WHAT IS EXPECTED ▸
Please keep to the lines below from the one with "1) Sulfur-carrier protein" through the one with "2) Adenylyl-[sulfur-carrier protein]", and restate them word for word, ends included.

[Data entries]
- - - - - - -

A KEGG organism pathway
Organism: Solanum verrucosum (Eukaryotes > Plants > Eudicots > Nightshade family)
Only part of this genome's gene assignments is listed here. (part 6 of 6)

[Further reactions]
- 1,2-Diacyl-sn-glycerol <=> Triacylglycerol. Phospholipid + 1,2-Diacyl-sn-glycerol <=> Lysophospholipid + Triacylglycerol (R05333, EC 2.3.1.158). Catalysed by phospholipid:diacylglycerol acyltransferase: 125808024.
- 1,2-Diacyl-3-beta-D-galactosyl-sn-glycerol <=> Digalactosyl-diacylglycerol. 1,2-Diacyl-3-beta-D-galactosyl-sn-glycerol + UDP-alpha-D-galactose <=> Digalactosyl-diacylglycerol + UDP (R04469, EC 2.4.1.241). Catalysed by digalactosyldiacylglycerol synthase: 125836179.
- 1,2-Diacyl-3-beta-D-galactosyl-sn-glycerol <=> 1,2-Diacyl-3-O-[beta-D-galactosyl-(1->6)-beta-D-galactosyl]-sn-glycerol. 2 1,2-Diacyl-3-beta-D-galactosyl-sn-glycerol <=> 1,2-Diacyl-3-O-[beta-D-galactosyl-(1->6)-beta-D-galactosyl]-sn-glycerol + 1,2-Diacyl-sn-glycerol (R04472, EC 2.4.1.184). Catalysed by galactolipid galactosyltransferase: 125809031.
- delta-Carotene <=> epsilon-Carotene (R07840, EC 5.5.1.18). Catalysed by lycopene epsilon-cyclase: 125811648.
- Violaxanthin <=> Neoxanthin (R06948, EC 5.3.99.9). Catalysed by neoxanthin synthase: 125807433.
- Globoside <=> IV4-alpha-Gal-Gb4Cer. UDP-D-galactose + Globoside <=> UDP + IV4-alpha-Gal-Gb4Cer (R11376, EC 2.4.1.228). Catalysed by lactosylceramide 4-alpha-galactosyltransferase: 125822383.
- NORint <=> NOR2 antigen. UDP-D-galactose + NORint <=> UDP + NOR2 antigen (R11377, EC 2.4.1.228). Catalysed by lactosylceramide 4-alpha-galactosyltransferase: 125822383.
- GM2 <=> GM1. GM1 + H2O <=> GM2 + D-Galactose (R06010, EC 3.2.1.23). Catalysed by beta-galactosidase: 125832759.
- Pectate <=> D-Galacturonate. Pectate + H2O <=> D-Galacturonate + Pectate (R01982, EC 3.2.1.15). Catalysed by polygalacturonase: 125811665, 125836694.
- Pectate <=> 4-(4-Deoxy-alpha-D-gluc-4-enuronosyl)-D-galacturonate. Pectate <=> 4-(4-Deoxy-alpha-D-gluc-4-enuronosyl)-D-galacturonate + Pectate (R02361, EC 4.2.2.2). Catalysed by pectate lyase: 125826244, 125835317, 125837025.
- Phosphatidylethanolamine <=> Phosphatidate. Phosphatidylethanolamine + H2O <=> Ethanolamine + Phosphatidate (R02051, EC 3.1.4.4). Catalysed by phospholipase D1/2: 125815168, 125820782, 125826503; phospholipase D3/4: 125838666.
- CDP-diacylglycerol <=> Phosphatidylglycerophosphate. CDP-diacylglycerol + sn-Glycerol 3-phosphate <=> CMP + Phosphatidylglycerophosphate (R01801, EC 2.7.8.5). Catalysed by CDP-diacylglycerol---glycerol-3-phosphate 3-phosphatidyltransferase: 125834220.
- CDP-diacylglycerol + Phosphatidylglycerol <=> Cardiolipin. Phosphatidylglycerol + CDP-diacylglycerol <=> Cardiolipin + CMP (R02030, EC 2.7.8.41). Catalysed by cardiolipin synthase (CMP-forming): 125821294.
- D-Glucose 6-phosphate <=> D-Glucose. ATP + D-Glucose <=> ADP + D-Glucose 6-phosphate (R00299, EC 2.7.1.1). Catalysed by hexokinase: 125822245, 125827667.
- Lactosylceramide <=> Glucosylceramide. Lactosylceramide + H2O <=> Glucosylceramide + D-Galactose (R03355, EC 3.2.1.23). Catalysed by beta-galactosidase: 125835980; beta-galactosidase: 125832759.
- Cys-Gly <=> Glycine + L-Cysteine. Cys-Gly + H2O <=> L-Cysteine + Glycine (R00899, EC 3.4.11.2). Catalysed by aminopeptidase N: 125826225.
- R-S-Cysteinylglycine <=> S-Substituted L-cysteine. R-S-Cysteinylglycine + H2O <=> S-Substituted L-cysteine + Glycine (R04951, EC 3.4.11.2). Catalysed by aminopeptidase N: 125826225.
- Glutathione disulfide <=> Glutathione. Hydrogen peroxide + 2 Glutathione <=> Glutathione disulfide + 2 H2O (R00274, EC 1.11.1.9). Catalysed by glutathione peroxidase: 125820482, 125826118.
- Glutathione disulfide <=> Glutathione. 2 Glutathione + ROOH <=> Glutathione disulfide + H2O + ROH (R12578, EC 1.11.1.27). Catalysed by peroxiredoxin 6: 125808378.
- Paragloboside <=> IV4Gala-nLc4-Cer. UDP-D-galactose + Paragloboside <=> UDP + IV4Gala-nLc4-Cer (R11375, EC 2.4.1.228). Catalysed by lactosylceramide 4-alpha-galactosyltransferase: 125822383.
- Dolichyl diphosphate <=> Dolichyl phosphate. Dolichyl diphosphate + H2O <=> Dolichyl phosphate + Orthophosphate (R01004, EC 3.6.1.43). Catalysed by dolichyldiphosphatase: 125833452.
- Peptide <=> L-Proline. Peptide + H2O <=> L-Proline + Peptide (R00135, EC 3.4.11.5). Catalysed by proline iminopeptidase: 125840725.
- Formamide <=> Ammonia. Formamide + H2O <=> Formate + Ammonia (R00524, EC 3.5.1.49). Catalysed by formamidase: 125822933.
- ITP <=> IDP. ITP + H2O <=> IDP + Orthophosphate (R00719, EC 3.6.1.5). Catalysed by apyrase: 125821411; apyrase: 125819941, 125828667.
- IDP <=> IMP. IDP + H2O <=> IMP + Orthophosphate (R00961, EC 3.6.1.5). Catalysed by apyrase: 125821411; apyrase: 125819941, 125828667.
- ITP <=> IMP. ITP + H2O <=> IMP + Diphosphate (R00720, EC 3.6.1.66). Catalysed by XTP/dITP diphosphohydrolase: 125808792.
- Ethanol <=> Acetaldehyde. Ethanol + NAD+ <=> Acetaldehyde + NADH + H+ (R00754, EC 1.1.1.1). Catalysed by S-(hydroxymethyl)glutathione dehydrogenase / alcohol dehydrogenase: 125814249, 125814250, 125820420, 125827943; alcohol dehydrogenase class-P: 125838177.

- - - - - - -

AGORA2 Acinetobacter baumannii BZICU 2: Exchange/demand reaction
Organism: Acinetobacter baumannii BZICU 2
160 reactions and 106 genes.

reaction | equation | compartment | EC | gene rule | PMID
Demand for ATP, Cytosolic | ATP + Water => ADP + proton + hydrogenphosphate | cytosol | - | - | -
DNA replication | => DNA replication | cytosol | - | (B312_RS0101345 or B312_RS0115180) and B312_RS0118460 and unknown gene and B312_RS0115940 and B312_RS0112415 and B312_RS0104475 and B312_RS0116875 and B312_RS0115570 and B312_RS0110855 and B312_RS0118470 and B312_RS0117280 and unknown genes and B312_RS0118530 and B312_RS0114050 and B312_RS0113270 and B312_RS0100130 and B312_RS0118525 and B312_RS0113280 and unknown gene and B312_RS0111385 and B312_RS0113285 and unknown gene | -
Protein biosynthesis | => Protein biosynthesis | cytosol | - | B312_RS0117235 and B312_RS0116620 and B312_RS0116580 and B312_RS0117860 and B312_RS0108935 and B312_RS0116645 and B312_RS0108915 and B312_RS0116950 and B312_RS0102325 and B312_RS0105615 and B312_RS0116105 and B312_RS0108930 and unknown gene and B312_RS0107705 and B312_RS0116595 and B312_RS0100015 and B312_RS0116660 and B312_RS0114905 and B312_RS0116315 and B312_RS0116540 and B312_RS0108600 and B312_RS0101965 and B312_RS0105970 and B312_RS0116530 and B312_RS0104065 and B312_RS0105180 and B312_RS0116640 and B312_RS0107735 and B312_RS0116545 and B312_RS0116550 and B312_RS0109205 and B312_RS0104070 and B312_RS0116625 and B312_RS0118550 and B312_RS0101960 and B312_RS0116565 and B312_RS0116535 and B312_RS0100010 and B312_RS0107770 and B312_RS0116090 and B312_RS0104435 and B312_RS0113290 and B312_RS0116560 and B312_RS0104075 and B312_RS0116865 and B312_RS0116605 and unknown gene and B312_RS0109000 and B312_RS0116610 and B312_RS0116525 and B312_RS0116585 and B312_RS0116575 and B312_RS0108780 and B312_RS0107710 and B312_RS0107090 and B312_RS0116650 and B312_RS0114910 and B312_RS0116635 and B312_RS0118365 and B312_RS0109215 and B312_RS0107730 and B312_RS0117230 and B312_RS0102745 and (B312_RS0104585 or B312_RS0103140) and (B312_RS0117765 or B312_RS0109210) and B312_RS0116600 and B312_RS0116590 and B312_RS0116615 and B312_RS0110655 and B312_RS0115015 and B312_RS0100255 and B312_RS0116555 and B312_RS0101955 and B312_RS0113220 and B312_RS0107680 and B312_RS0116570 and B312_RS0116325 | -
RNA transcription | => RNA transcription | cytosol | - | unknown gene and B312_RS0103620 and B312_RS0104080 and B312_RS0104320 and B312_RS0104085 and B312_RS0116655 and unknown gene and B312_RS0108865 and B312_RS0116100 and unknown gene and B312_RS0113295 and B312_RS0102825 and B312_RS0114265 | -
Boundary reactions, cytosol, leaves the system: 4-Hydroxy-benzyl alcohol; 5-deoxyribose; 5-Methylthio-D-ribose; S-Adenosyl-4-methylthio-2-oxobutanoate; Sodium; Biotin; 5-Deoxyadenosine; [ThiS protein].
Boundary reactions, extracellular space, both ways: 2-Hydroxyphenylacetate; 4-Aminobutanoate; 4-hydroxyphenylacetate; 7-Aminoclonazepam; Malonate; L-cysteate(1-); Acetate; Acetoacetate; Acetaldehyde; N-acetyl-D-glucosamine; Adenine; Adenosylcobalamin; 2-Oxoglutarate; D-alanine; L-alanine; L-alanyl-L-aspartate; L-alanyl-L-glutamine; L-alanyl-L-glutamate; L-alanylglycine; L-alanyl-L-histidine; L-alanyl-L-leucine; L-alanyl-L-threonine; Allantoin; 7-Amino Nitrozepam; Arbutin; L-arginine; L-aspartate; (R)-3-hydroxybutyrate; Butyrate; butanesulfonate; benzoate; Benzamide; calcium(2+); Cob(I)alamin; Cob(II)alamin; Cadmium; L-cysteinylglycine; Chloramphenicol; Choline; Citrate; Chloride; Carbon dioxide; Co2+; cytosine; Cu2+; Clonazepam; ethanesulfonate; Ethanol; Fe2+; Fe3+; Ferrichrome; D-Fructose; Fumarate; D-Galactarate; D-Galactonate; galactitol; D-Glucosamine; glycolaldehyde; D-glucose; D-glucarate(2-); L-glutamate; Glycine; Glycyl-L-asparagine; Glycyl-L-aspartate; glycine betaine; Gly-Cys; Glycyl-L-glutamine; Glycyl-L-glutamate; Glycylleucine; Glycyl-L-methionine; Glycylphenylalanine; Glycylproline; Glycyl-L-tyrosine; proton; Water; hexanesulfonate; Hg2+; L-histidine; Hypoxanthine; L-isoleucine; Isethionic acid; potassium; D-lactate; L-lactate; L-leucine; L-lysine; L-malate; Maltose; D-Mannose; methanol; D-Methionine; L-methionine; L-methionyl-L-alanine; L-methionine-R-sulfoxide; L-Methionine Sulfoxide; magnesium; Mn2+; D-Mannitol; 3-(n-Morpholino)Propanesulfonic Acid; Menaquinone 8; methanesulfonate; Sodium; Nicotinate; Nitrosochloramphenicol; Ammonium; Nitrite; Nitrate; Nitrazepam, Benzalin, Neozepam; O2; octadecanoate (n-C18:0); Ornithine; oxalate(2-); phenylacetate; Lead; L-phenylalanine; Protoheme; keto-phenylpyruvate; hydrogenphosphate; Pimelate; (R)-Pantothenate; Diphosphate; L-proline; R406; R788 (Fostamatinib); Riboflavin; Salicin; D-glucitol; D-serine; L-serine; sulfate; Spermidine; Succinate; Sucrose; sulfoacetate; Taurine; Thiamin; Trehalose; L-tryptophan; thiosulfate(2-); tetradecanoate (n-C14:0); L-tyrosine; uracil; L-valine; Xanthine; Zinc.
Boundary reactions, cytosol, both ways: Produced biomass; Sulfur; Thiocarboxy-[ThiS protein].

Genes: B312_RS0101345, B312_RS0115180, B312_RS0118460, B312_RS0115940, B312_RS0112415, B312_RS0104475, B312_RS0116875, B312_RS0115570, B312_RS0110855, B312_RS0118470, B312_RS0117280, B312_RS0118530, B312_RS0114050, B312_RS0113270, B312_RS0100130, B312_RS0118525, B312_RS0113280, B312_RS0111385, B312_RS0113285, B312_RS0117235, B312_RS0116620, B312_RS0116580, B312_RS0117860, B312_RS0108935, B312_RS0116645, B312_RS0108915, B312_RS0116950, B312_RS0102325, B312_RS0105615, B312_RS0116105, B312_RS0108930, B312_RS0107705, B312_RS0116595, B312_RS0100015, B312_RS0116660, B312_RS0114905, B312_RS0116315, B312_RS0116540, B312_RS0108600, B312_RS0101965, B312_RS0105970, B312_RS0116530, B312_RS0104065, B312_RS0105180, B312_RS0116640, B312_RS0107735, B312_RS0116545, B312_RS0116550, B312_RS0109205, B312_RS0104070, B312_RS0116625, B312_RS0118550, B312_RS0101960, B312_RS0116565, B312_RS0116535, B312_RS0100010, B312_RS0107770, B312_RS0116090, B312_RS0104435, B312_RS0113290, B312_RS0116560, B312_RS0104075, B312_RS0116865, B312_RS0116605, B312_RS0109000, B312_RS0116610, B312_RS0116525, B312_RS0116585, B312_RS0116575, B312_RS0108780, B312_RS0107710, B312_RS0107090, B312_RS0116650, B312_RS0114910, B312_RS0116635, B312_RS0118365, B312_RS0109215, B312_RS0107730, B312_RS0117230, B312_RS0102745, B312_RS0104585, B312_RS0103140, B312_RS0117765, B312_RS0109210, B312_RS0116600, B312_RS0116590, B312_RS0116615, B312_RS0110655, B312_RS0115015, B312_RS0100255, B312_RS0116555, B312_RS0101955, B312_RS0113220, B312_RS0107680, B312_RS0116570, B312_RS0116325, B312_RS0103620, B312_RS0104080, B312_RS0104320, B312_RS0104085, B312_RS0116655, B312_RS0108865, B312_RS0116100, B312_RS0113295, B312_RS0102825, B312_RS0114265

- - - - - - -

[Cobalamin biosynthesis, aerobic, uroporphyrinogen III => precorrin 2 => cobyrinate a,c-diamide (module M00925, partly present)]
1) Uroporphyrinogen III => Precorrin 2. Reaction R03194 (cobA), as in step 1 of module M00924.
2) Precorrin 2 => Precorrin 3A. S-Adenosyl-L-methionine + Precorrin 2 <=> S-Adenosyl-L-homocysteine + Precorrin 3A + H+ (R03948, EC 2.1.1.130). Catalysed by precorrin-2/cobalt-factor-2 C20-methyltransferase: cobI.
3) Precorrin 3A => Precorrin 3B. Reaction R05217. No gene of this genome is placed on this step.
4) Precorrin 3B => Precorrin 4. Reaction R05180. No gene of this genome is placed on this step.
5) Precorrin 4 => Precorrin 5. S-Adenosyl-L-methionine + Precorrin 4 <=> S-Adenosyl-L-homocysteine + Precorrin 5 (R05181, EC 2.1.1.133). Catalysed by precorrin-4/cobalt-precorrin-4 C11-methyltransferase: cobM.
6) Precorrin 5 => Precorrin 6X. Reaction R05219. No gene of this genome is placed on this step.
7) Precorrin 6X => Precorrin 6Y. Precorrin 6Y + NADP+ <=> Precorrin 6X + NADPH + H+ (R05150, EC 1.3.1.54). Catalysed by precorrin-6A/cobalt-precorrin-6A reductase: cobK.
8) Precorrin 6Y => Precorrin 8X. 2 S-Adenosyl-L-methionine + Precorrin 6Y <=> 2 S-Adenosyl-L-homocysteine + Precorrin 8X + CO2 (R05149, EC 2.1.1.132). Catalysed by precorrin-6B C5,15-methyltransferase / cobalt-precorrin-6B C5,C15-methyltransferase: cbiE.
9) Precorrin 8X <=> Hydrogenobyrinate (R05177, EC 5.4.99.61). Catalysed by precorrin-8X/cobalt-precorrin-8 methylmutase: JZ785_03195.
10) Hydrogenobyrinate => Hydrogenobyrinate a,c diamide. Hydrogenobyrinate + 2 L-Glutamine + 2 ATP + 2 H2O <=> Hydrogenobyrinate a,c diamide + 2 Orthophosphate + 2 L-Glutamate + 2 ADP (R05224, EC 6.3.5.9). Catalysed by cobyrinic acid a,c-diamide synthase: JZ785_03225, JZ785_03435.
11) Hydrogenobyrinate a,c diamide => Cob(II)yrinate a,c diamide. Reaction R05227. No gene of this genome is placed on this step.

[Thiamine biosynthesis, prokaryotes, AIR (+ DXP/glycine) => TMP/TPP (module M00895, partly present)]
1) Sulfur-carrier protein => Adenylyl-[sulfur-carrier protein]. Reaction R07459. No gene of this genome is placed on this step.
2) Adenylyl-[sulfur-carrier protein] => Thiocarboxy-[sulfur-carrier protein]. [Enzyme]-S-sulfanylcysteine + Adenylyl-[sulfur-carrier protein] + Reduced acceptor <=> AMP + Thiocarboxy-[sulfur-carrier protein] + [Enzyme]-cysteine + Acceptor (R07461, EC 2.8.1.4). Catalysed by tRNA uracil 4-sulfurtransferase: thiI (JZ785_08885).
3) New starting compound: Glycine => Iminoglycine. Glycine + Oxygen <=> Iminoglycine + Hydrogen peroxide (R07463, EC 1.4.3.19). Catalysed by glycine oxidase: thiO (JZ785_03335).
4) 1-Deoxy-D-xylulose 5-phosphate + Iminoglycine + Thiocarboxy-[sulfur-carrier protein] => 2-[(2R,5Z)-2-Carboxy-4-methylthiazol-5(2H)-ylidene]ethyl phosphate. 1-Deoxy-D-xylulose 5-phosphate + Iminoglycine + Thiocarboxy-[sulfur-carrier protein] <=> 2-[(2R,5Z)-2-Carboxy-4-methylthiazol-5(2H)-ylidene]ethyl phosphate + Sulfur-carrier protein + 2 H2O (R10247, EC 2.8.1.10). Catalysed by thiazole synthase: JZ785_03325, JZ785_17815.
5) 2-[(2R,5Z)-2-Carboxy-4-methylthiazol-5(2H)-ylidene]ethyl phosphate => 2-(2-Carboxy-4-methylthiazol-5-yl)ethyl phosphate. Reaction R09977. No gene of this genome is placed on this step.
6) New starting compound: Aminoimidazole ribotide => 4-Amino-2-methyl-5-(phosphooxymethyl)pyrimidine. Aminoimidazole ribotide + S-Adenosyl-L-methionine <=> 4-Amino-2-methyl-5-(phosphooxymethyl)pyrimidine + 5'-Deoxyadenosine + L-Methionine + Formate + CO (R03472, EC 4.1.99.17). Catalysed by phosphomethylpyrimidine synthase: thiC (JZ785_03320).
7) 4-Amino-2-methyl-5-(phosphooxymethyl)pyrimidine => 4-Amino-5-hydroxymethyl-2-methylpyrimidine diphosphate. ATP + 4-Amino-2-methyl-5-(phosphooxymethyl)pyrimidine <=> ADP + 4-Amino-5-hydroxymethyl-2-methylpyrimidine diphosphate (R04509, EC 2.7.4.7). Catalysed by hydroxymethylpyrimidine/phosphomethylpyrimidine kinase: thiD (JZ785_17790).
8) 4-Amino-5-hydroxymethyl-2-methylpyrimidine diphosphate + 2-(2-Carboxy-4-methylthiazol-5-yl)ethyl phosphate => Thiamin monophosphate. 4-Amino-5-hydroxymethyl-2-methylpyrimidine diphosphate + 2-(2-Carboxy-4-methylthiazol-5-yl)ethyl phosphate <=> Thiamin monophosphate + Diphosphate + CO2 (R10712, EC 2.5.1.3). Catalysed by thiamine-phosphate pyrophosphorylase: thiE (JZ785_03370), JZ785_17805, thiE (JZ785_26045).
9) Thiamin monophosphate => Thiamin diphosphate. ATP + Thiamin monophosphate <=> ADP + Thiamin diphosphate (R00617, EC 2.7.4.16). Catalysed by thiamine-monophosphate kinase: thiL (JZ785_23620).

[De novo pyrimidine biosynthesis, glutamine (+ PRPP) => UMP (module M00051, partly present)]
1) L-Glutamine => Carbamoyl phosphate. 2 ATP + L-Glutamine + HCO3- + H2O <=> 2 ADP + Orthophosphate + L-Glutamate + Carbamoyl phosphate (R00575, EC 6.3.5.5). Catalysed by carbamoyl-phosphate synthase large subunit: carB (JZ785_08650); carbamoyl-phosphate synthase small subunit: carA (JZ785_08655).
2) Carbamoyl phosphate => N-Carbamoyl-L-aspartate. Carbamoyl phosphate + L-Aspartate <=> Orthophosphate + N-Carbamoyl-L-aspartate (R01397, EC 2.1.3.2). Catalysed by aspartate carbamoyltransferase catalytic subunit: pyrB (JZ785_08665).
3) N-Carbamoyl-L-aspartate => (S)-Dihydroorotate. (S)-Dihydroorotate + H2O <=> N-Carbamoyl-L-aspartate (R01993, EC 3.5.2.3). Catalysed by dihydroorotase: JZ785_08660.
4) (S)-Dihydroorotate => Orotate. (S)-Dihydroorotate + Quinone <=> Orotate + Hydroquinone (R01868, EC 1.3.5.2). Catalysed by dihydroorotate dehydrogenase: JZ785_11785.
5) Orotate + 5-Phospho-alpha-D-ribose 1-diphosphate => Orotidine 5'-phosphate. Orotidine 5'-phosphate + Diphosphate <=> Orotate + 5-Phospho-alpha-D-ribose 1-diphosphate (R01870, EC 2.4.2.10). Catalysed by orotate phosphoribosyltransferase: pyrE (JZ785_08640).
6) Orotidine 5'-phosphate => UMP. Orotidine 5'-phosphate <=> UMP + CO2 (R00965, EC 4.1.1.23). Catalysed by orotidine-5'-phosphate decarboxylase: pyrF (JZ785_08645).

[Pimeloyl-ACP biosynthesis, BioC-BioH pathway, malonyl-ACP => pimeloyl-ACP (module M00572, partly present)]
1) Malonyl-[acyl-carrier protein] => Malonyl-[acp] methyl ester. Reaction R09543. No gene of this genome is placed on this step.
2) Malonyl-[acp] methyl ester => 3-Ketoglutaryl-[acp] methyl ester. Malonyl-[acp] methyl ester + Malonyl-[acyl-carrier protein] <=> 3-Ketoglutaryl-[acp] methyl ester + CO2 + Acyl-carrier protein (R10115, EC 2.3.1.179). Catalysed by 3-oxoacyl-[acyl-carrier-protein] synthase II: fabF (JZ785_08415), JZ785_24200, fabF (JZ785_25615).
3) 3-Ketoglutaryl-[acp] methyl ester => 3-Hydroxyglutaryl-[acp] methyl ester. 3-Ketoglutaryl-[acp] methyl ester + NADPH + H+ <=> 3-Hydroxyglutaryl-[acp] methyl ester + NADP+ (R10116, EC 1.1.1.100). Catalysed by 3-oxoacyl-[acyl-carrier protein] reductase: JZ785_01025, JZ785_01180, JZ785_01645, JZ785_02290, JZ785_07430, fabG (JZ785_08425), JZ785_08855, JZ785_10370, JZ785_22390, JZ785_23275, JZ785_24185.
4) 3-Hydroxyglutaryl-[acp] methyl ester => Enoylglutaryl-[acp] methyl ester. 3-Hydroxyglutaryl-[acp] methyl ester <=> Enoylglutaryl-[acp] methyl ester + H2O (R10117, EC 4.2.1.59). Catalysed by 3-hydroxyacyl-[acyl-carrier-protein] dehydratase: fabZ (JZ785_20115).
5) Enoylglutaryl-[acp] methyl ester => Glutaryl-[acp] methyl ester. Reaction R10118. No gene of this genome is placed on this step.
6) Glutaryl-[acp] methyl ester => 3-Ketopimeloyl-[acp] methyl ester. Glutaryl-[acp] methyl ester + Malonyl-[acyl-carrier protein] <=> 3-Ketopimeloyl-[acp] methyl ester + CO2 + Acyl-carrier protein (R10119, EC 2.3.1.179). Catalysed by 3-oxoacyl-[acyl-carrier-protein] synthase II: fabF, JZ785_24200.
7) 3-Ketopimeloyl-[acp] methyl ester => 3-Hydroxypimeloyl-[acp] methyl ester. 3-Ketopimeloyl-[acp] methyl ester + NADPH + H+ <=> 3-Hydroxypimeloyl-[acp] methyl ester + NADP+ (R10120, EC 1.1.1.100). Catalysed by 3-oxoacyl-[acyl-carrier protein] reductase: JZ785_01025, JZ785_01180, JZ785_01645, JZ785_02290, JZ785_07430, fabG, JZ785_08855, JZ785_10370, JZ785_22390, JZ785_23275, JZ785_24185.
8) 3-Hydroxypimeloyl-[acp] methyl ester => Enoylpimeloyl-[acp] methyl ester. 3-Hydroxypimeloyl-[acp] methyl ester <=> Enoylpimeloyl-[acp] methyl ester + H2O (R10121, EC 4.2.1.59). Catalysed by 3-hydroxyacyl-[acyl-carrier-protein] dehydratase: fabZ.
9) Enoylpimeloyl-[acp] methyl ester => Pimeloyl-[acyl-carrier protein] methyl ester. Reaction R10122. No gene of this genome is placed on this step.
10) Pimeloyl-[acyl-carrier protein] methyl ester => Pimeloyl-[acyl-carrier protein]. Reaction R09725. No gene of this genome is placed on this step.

- - - - - - -

ANSWER FOR THIS EXERCISE ▸
1) Sulfur-carrier protein => Adenylyl-[sulfur-carrier protein]. Reaction R07459. No gene of this genome is placed on this step.
2) Adenylyl-[sulfur-carrier protein] => Thiocarboxy-[sulfur-carrier protein]. [Enzyme]-S-sulfanylcysteine + Adenylyl-[sulfur-carrier protein] + Reduced acceptor <=> AMP + Thiocarboxy-[sulfur-carrier protein] + [Enzyme]-cysteine + Acceptor (R07461, EC 2.8.1.4). Catalysed by tRNA uracil 4-sulfurtransferase: thiI (JZ785_08885).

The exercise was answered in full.